* [INFORMATION SHOWN]

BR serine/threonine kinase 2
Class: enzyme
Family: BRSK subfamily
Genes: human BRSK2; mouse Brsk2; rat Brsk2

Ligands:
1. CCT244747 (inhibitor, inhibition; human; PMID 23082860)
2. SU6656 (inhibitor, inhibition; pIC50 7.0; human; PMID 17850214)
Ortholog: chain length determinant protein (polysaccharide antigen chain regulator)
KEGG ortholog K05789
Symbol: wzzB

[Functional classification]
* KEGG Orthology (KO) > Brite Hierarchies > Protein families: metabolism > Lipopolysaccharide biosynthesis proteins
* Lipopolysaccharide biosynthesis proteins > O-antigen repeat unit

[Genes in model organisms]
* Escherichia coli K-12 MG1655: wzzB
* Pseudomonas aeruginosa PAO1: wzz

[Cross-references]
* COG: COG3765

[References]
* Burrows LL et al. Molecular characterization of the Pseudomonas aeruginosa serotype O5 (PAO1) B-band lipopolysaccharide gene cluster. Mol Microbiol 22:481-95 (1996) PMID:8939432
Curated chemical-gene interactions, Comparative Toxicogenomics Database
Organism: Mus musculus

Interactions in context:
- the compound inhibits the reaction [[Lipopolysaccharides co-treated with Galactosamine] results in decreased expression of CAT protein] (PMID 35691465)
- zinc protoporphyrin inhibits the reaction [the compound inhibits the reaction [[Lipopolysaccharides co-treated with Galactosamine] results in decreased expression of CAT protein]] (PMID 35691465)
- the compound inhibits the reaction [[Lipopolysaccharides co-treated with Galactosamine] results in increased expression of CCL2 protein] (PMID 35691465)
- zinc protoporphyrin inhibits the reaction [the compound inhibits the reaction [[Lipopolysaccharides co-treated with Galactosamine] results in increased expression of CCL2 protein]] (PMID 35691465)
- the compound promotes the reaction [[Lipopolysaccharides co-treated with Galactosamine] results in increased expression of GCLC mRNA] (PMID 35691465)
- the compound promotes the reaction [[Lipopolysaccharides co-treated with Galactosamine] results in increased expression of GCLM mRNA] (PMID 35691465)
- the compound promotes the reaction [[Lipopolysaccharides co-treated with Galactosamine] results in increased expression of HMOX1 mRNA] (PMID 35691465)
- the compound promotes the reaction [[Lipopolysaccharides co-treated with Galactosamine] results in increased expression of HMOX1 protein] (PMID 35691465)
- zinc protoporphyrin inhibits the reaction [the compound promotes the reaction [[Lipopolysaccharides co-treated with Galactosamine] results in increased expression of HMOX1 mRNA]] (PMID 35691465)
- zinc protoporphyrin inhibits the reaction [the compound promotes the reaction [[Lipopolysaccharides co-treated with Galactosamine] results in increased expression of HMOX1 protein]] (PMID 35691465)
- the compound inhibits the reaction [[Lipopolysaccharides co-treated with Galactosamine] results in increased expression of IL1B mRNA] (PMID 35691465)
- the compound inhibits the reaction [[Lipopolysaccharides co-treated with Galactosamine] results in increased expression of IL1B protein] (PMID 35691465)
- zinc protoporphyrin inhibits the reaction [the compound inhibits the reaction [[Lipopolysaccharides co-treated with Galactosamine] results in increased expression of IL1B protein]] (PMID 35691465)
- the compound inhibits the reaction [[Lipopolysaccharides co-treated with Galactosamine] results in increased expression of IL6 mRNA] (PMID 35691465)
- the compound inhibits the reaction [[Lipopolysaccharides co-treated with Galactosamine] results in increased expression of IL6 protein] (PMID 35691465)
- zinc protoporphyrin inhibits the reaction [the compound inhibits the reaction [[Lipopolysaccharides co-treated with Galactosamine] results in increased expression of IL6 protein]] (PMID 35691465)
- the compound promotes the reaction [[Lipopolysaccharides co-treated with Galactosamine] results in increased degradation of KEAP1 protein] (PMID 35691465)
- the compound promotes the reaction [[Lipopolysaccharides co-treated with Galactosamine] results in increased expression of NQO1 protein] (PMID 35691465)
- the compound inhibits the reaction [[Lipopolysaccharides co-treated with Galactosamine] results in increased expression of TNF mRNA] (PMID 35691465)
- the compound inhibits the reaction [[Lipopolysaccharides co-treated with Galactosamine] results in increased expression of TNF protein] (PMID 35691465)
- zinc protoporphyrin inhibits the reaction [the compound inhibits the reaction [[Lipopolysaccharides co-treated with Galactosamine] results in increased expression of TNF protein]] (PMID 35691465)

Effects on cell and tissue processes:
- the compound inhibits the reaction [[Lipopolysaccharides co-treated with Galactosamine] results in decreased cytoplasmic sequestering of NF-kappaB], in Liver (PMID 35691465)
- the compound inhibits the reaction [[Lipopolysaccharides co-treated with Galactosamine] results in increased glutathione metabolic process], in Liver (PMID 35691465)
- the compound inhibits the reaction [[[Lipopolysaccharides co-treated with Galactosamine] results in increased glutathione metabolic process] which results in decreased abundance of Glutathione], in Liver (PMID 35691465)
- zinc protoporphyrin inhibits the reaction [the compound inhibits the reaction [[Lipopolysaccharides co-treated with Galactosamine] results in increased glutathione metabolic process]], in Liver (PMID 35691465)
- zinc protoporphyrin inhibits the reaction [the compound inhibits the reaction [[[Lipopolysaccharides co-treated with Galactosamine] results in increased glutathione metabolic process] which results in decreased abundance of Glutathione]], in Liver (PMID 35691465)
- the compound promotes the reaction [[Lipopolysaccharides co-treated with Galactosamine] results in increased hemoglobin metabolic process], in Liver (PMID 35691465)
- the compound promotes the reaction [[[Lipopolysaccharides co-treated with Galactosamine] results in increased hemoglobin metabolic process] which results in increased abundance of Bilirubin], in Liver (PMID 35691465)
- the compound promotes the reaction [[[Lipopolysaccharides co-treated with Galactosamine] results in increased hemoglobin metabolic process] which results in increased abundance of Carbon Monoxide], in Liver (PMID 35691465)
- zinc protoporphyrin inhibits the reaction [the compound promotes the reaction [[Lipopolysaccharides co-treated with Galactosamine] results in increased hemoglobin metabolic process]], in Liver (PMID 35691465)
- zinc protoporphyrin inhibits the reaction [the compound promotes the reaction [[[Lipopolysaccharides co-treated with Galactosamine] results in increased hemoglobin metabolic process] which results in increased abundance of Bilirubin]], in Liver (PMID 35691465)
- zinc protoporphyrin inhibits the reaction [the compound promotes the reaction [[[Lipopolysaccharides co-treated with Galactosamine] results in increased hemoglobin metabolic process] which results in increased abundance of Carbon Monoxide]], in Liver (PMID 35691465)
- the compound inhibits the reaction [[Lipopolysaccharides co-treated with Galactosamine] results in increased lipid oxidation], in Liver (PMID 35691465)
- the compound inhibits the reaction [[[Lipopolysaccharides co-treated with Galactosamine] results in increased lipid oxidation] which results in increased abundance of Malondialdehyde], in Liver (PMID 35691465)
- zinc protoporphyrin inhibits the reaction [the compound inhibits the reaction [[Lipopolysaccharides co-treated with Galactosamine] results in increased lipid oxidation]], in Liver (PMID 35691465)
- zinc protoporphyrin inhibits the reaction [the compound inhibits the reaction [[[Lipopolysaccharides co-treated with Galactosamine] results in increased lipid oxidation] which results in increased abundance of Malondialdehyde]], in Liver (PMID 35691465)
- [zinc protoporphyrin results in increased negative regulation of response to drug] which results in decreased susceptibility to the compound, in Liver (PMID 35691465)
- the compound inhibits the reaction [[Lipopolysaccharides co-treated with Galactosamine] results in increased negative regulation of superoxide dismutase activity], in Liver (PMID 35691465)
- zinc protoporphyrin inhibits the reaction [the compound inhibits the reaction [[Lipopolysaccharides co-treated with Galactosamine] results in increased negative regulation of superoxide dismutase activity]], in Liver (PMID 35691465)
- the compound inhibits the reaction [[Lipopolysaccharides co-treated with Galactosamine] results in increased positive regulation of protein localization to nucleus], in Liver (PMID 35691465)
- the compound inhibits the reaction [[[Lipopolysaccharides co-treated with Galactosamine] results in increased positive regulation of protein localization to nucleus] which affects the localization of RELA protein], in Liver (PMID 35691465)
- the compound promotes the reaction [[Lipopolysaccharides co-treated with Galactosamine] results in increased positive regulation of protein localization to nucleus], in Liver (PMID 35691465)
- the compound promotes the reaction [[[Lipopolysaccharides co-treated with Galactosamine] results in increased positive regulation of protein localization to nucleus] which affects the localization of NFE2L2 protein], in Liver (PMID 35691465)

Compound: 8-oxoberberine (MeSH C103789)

* [WHAT YOU ARE ASKED TO DO]
Which lines of the records above hold the word "superoxide"? Copy each one out.

* [WRITTEN SOLUTION]
- the compound inhibits the reaction [[Lipopolysaccharides co-treated with Galactosamine] results in increased negative regulation of superoxide dismutase activity], in Liver (PMID 35691465)
- zinc protoporphyrin inhibits the reaction [the compound inhibits the reaction [[Lipopolysaccharides co-treated with Galactosamine] results in increased negative regulation of superoxide dismutase activity]], in Liver (PMID 35691465)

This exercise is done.